Description of the task:
All that should be output is the block of lines below from the line with "12. α2C-adrenoceptor [ADRA2C]" to the line with "13. α2C-adrenoceptor [ADRA2C]", both included, exactly as written.

Study material:
- MMP2 (matrix metallopeptidase 2): Luciferase reporter assay, qRT-PCR, Western blot (site UGCUUUGGGCUGCCCUGGUGCUG); Western blot; Immunofluorescence, Immunohistochemistry, Luciferase reporter assay, Northern blot, qRT-PCR, Western blot (site UGCUUUGGGCUGCCCUGGUGCUG, UGCUUUGGGCUGCCCACCACGAG); Luciferase reporter assay, qRT-PCR (site UGGGCUGCCCUGGUGCUCCACUCUU); Luciferase reporter assay; Luciferase reporter assay, qRT-PCR, Western blot (site UGGUGCU); PMID 20657750, 23254643, 24130681, 24130168, 24147037, 23354167, 22745231, 26063204
- MMP24 (matrix metallopeptidase 24): Luciferase reporter assay, qRT-PCR; PMID 21305051
- MMP9 (matrix metallopeptidase 9): Luciferase reporter assay, qRT-PCR (site UCCGAGGGAAAGGUGCUAGCUGGCC); PMID 23354167
- MYC (MYC proto-oncogene, bHLH transcription factor): Immunoblot, Luciferase reporter assay; PMID 26180082
- MYCN (MYCN proto-oncogene, bHLH transcription factor): Reporter assay; PMID 21654684
- NASP (nuclear autoantigenic sperm protein): Luciferase reporter assay, Western blot; PMID 22080513
- NCOA3 (nuclear receptor coactivator 3): Western blot; PMID 19706389
- NID1 (nidogen 1): Luciferase reporter assay, Microarray, Northern blot, qRT-PCR (site CUUAAUGUUUUGUUUUGGUGCUC); PMID 20971881
- NKIRAS2 (NFKB inhibitor interacting Ras like 2): Luciferase reporter assay, Microarray, qRT-PCR (site UAUGGUGCUC); PMID 19956414
- NOTCH2 (notch receptor 2): Microarray, luciferasereporterassay, westernblotting, qrt-pcr (site UAGCACCAUUUGAAAUCAGUGUU); PMID 32077168
- PATZ1 (POZ/BTB and AT hook containing zinc finger 1): Luciferase reporter assay; PMID 27125250
- PDGFA (platelet derived growth factor subunit A): Luciferase reporter assay, qRT-PCR (site UACUAUGUAUGGUGCUUCAUUGC); PMID 23354167
- PDGFB (platelet derived growth factor subunit B): Luciferase reporter assay, qRT-PCR (site CGGACGGCCAAUGGUGCUUCCCUCACC); PMID 23354167
- PDGFC (platelet derived growth factor C): Luciferase reporter assay, qRT-PCR (site CUUCCUUGUAUGGUGCUAGAGCUUA); PMID 23354167
- PDGFRA (platelet derived growth factor receptor alpha): Luciferase reporter assay, qRT-PCR (site UGAGACCACAAUGGUGCUGUUGAAUGA); PMID 23354167
- PDGFRB (platelet derived growth factor receptor beta): Luciferase reporter assay, qRT-PCR (site AUAUUAAACUUGGUGCUUCUCACUGA); Luciferase reporter assay; PMID 23354167, 22745231
- PER1 (period circadian regulator 1): Luciferase reporter assay, qRT-PCR, Western blot (site GGACCAUGGAGUCCCUGGUGCUG); PMID 24578160
- PIK3CG (phosphatidylinositol-4,5-bisphosphate 3-kinase catalytic subunit gamma): Microarray, qRT-PCR, Western blot (site AGAGGCCUUUAACCUGGUGCUU); PMID 22297492
- PIK3R1 (phosphoinositide-3-kinase regulatory subunit 1): Western blot; Flow, Luciferase reporter assay, qRT-PCR, Western blot, ChIP-PCR (site AGAGGCCUUUAACCAUGGUGCUA, UCAGAUUAAACCCUUUGGUGCUA); Other, Western blot; PMID 24147037, 25356754, 19079265
- PPIC (peptidylprolyl isomerase C): Microarray, qRT-PCR, Western blot; PMID 27852308
- PPP1R13B (protein phosphatase 1 regulatory subunit 13B): Luciferase reporter assay, Western blot (site AGAGGCCUUUAACCAUGGUGCUU, AGAGGCCUUUAACCAUGGGUAGU); PMID 19079265
- PTEN (phosphatase and tensin homolog): Immunoblot, Immunofluorescence, qRT-PCR, Western blot, Western blot;Microarray;Other (site CAUAUUGGUGCU); qRT-PCR, Western blot; Luciferase reporter assay, qRT-PCR, Western blot (site UGGUGCU); Luciferase reporter assay, Western blotting, qRT-PCR (site UUUUUUAAAGCAUAUUGGUGCUA); PMID 21359530, 23179556, 26063204, 35260041
- RAX (retina and anterior neural fold homeobox): Luciferase reporter assay, Western blot; PMID 21897745
- ROBO1 (roundabout guidance receptor 1): Luciferase reporter assay, Western blotting, qRT-PCR, in vitro cullelar assays, ELISA (site CAUUGAUUUUAUAAU UGGUGCUA); PMID 36277474
- S100B (S100 calcium binding protein B): Luciferase reporter assay, qRT-PCR, Northern blot (site TTTTTCACTGATTTCAAATGGTGCTA); PMID 19102781
- SERPINH1 (serpin family H member 1): Luciferase reporter assay; Luciferase reporter assay, qRT-PCR, Western blot (site GCUCCUGA--GACACAUGGGUGCUA); Immunofluorescence, Luciferase reporter assay, qRT-PCR, Western blot (site CUCCUGAGACACAUGGGUGCUAU); PMID 22745231, 25744716, 27477081
- SFPQ (splicing factor proline and glutamine rich): Immunoprecipitaion, Luciferase reporter assay, Western blot; PMID 17637574
- SLMAP (sarcolemma associated protein): Luciferase reporter assay, Western blotting, qRT-PCR, ELISA (site AGGUGCUA); PMID 36936522
- SNAI3 (snail family transcriptional repressor 3): Luciferase reporter assay, Western blot (site UCGGGGGCCCAAGUGGGGUGCUC); PMID 22402125
- SP1 (Sp1 transcription factor): Immunoblot, Luciferase reporter assay, qRT-PCR (site GCUUAGGGGAGCCCUGGUGCUA); qRT-PCR, ChIP, Western blot; Luciferase reporter assay; Microarray, qRT-PCR, Western blot (site GCUUAGGGGGAGCCCUGGUGCUA); qRT-PCR, Western blot (site gcuuagggggagcccuggugcua); Immunoblot, Luciferase reporter assay, qRT-PCR, ChIP, Western blot, Microarray, Other; PMID 19913496, 20385359, 19211935, 22297492, 23435408, 19008416
- SPARC (secreted protein acidic and cysteine rich): Luciferase reporter assay; PMID 22745231
- SRGAP2 (SLIT-ROBO Rho GTPase activating protein 2): Luciferase reporter assay, Western blotting, qRT-PCR, in vitro cullelar assays, ELISA (site UGUCUUCCCCAUCUCUGGUGCUC); PMID 36277474
- STAT3 (signal transducer and activator of transcription 3): Luciferase reporter assay, qRT-PCR, Western blot, Immunohistochemistry (site AGCCUCCUUGGUGCUU, AGCCUCCUACCACGAU); Luciferase reporter assay, Western blotting, qRT-PCR; Luciferase reporter assay, Western blotting, qRT-PCR (site AGUUAACAGCCUCCUUGGUGCUU); Luciferase reporter assay, Western blotting, qRT-PCR (site agccuccuUGGUGCUu); PMID 26175849, 31448882, 32653922, 36303071
- TBX21 (T-box transcription factor 21): Luciferase reporter assay; PMID 22772450
- TCL1A (TCL1 family AKT coactivator A): Luciferase reporter assay; Luciferase reporter assay, Microarray, qRT-PCR, Western blot (site ACCAGTGGTCTCACATGGTGCTA); Luciferase reporter assay, Microarray, qRT-PCR, Western blot, Other; PMID 17707831, 17178851, 21029776, 20357824
- TDG (thymine DNA glycosylase): Luciferase reporter assay, qRT-PCR, Western blot (site GAAUGGUGCUu, uaCUCUCAUUUAAACUGGUGCUu); PMID 23857059
- TET1 (tet methylcytosine dioxygenase 1): qRT-PCR, Luciferase reporter assay, Western blot; Luciferase reporter assay, qRT-PCR, Western blot (site auCACUCAGUUUGGUGCUu, uaCACAG-CUUCUGGUGCUu); Luciferase reporter assay, Western blot (site A-GGUGCU, UGGUGCU); PMID 19850741, 23857059, 26776158
- TET2 (tet methylcytosine dioxygenase 2): Luciferase reporter assay; Luciferase reporter assay, qRT-PCR, Western blot; PMID 24120864, 26404510
- TGFB1 (transforming growth factor beta 1): ELISA, GFP reporter assay, qRT-PCR; ELISA, Immunohistochemistry, Luciferase reporter assay, qRT-PCR, Western blot (site GGTGCT); PMID 21273536, 27895107
- TGFB2 (transforming growth factor beta 2): ELISA, GFP reporter assay, qRT-PCR; Luciferase reporter assay, qRT-PCR (site UCCGGUUUUGUGGUGCUCUAGUGGUAA); ELISA, GFP reporter assay, qRT-PCR, Luciferase reporter assay, westernblotting; PMID 21273536, 23354167, 31850164
- TGFB3 (transforming growth factor beta 3): Luciferase reporter assay, qRT-PCR (site CCUGGAAGCAGGUGCUACAUGCCAA); PMID 23354167
- TNFAIP3 (TNF alpha induced protein 3): Luciferase reporter assay, Western blot; PMID 27199349
- TRIM44 (TRIM family member 44): Luciferase reporter assay, Immunoprecipitaion (IP), Immunofluorescence, qRT-PCR; PMID 33679655
- VEGFA (vascular endothelial growth factor A): Luciferase reporter assay, qRT-PCR (site AUUUAUUUAUUGGUGCUACUGUUUAU); Immunohistochemistry, Luciferase reporter assay, qRT-PCR, Western blot (site UGGUGCU); ELISA, Luciferase reporter assay, Other, PAR-CLIP, qRT-PCR, westernblotting (site UUAUCAUUUAUUUAUUGGUGCUA); Luciferase reporter assay, Western blotting, qRT-PCR (site UUAUCAUUUAUUUAUUGGUGCUA); PMID 23354167, 28222438, 31737629, 37026504
# Glucose-6-phosphatase (gene G6PC, UniProt Q29RU6, BMDBP00165)

Organism: Bos taurus
Type: enzyme
EC: 3.1.3.9
General function: Involved in glucose-6-phosphatase activity
Specific function: Hydrolyzes glucose-6-phosphate to glucose in the endoplasmic reticulum. Forms with the glucose-6-phosphate transporter (SLC37A4/G6PT) the complex responsible for glucose production through glycogenolysis and gluconeogenesis. Hence, it is the key enzyme in homeostatic regulation of blood glucose levels (By similarity).

## Reactions
Glucose 1-phosphate + Water => D-Glucose + Hydrogen phosphate
Glucose 6-phosphate + Water <=> D-Glucose + Hydrogen phosphate
Alpha-D-Glucose + Hydrogen phosphate => Glucose 6-phosphate + Water

## Associated metabolites
Glucose 6-phosphate; Phosphate

## Pathways
Carbohydrate biosynthesis; Galactose Metabolism (SMP0087225); Gluconeogenesis (SMP0087223); Glycolysis (SMP0087222); Lactose Synthesis (SMP0087229)
A human disease entry

Pathogens
  Clostridioides difficile
  toxin A/B
  pore-forming toxin

Drugs
  Fidaxomicin
  Bezlotoxumab

This disease is Pseudomembranous colitis.
KEGG disease H00338
Category: Bacterial infectious disease

Clostridium difficile is a gram-positive anaerobic bacillus that causes a broad spectrum of clinical symptoms ranging from mild diarrhea to severe pseudomembranous colitis. C. difficile can be transmitted by the fecal-oral route from person to person and instrument to patient.

Parent group
  Anaerobic infection

Classification
  Human diseases in ICD-11 classification > 01 Certain infectious or parasitic diseases > Gastroenteritis or colitis of infectious origin > Bacterial intestinal infections > 1A04  Intestinal infections due to Clostridioides difficile
  Genome-based classification of infectious diseases > Bacterial infections > Infections caused by Gram-positive bacteria

Cross-references
  ICD-11: 1A04
  MeSH: D004761
  MedlinePlus: 000259

References
  Kachrimanidou M and Malisiovas N. Clostridium difficile infection: a comprehensive review. Crit Rev Microbiol 37:178-87 (2011) doi:10.3109/1040841X.2011.556598
  Elliott B et al. Clostridium difficile-associated diarrhoea. Intern Med J 37:561-8 (2007) doi:10.1111/j.1445-5994.2007.01403.x
  Bouza E et al. Clinical manifestations, treatment and control of infections caused by Clostridium difficile. Clin Microbiol Infect 11 Suppl 4:57-64 (2005) doi:10.1111/j.1469-0691.2005.01165.x
MNXR181955: aldehyde dehydrogenase [NAD(P)+]

Reaction: (R)-lactate + NADPH = methylglyoxal + NADP(+) + H2O
Not balanced or not checked.
Compounds:
- (R)-lactate (MNXM1371362; chebi:16004), C3H5O3, charge -1, SMILES C[C@@H](O)C(=O)[O-]
- NADPH (MNXM738702; chebi:57783), C21H26N7O17P3, charge -4, SMILES NC(=O)C1=CN([C@@H]2O[C@H](COP(=O)([O-])OP(=O)([O-])OC[C@H]3O[C@@H](N4C=NC5=C4N=CN=C5N)[C@H](OP(=O)([O-])[O-])[C@@H]3O)[C@@H](O)[C@H]2O)C=CC1
- methylglyoxal (MNXM310; chebi:17158), C3H4O2, charge 0, SMILES CC(=O)C=O
- NADP(+) (MNXM5; chebi:58349), C21H25N7O17P3, charge -3, SMILES NC(=O)C1=CC=C[N+]([C@@H]2O[C@H](COP(=O)([O-])OP(=O)([O-])OC[C@H]3O[C@@H](N4C=NC5=C4N=CN=C5N)[C@H](OP(=O)([O-])[O-])[C@@H]3O)[C@@H](O)[C@H]2O)=C1
- H2O (WATER; mnx:WATER), H2O, charge 0, SMILES [H]O[H]
EC numbers: 1.2.1.5 (aldehyde dehydrogenase [NAD(P)(+)])

The same reaction in each source database:
- ModelSEED rxn36646 (aldehyde dehydrogenase [NAD(P)+]; ALDEHYDE-DEHYDROGENASE-NADORNOP+-RXN.c.metaexp.D-LACTATE_METHYL-GLYOXAL_NADP_NADPH; ALDH; aldehyde:NAD(P)+ oxidoreductase): H2O + NADP + 2-Oxopropanal = NADPH + D-Lactate
ADRA1B (adrenergic, alpha-1B-, receptor)
Signalling relations curated in SPIKE. Organism: Homo sapiens.

Member of: Rhodopsin-alpha (family)
Upstream: HIF-1 activates (+) ADRA1B by transcription regulation [Hirota 2002, PMID 14517667]
Interacts with: FLNC (Y2H) [PMID 17145710]; PPP1R9B [PMID 17464283]; AP2M1 (IP) [PMID 16713569]
MNXR178654: TRANS-RXN0-181.cp

Reaction: POLYPEPTIDE [side 1] = POLYPEPTIDE [side 2]
Mass and charge balanced. Transport between compartments.
Compounds:
- POLYPEPTIDE (MNXM733331; seedM:cpd27803)

The same reaction in each source database:
- ModelSEED rxn29109 (TRANS-RXN0-181.cp): POLYPEPTIDE [inside] = POLYPEPTIDE [outside]
Ligand: (-)-noradrenaline
Type: metabolite, approved drug

Targets:
1. α1A-adrenoceptor [ADRA1A] (agonist, full agonist; pEC50 7.7-8.6; human; PMID 20978120, 28444738, 34355529)
2. α1A-adrenoceptor [ADRA1A] (agonist, full agonist; pKi 4.8-6.4; human; PMID 7651358, 10433504, 7815325, 20978120, 8564227, 28444738, 34355529)
3. α1B-adrenoceptor [ADRA1B] (agonist, full agonist; pEC50 9.2; human; PMID 34355529)
4. α1B-adrenoceptor [ADRA1B] (agonist, full agonist; pKi 3.8-6.2; human; PMID 7651358, 34355529)
5. α1D-adrenoceptor [ADRA1D] (agonist, full agonist; pEC50 7.8; human; PMID 34355529)
6. α1D-adrenoceptor [ADRA1D] (agonist, full agonist; pKi 5.5-7.4; human; PMID 7651358, 8564227, 34355529)
7. α1D-adrenoceptor [Adra1d] (agonist, full agonist; pKi 6.3; rat; PMID 7969082)
8. α2A-adrenoceptor [ADRA2A] (agonist, full agonist; pKi 3.6-7.4; human; PMID 9824686, 9605427, 36101495)
9. α2A-adrenoceptor [ADRA2A] (agonist, full agonist; pIC50 6.6; human; PMID 36101495)
10. α2B-adrenoceptor [ADRA2B] (agonist, full agonist; pIC50 7.8; human; PMID 36101495)
11. α2B-adrenoceptor [ADRA2B] (agonist, full agonist; pKi 3.5-6.0; human; PMID 9824686, 9605427, 36101495)
12. α2C-adrenoceptor [ADRA2C] (agonist, full agonist; pKi 4.5-6.8; human; PMID 9824686, 9605427, 36101495, 25080296)
13. α2C-adrenoceptor [ADRA2C] (agonist, full agonist; pIC50 6.5-8.6; human; PMID 36101495, 25080296)
14. β1-adrenoceptor (agonist; pEC50 7.7; turkey; PMID 21152092)
15. β1-adrenoceptor [ADRB1] (agonist; pKi 4.6-6.0; human; PMID 2849109, 9131260, 14730417, 20590599, 24250787)
16. β1-adrenoceptor [ADRB1] (agonist; pEC50 7.1-7.9; human; PMID 20590599, 15716385, 24250787)
17. β2-adrenoceptor [ADRB2] (agonist; pEC50 5.4-6.4; human; PMID 20590599, 35732075)
18. β2-adrenoceptor [ADRB2] (agonist; pKi 4.6-5.4; human; PMID 2849109, 10531390, 9131260, 14730417, 20590599)
19. β3-adrenoceptor [Adrb3] (agonist; pKi 4.2; rat; PMID 14744619)
20. β3-adrenoceptor [Adrb3] (agonist; pEC50 7.9; mouse; PMID 7921620)
21. β3-adrenoceptor [ADRB3] (agonist; pEC50 7.2-8.2; human; PMID 7921620, 20590599, 16129733)
22. β3-adrenoceptor [ADRB3] (agonist; pKi 4.4-6.3; human; PMID 9131260, 7921620, 14730417, 14744619, 20590599, 24183974)
23. β3-adrenoceptor [Adrb3] (agonist, full agonist; pKi 3.8-5.7; mouse; PMID 9131260, 7921620, 14744619)
APLF: innate immunity interactions
Curated in InnateDB. Organism: Homo sapiens.

APP physically associates with APLF (physical association). protein array, PMID 21832049
On the Crucial Cerebellar Wound Healing-Related Pathways and Their Cross-Talks after Traumatic Brain Injury in Danio rerio
On the Crucial Cerebellar Wound Healing-Related Pathways and Their Cross-Talks after Traumatic Brain Injury in Danio rerio . Chia-Chou Wu, et al. PLoS One. 2014;9(6):e97902. PMC4057083, F8

(A) Pathways shown in blocks were enriched in the sub-networks (Fig. 7). Their cross-talks were observed in the cerebellar wound healing PPI network of zebrafish (solid arrows indicate cross-talks involving proteins in groups A, N, and P; dashed arrows indicate cross-talks involving proteins not in these groups). To establish cell communication and defense mechanisms (inflammation and immune response) after brain injury, cell communication was related to neurotransmitter-related pathways (through AP2 and AN2), the axon guidance pathway (through NP4 indirectly), and itself (through AN1). Defense mechanisms were related to the cell cycle pathway (through AP1), neurotransmitter-related pathways (through AN2), the cell communication pathway (through NP2), and neurodegenerative diseases (through NP2). Cell cycle pathways also interacted with gene regulation pathways through NP3 indirectly. (B) The cross-talks are found among pathways of inflammation, neurogenesis, and angiogenesis in cerebellar wound healing process. Inflammation is mediated by chemokine signaling pathway. New neural and vascular cells generation is mediated by PI3K-AKT signaling pathway and axon guidance pathway. PI3K in chemokine signaling pathway also regulates the PI3K-AKT signaling pathway and axon guidance pathway. PAK2 in axon guidance pathway also maintains the stability of vascular.

Candidate Homo sapiens genes, from OCR of the figure and alias matching: CCR7, CXCR3, FGFR1, FGFR2, NGFR, FGFR3, PDGFRB, PLXNA3, CHRM2, CXCR4, JAK3, JAK2, GRB2, PAK2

Answer:
12. α2C-adrenoceptor [ADRA2C] (agonist, full agonist; pKi 4.5-6.8; human; PMID 9824686, 9605427, 36101495, 25080296)
13. α2C-adrenoceptor [ADRA2C] (agonist, full agonist; pIC50 6.5-8.6; human; PMID 36101495, 25080296)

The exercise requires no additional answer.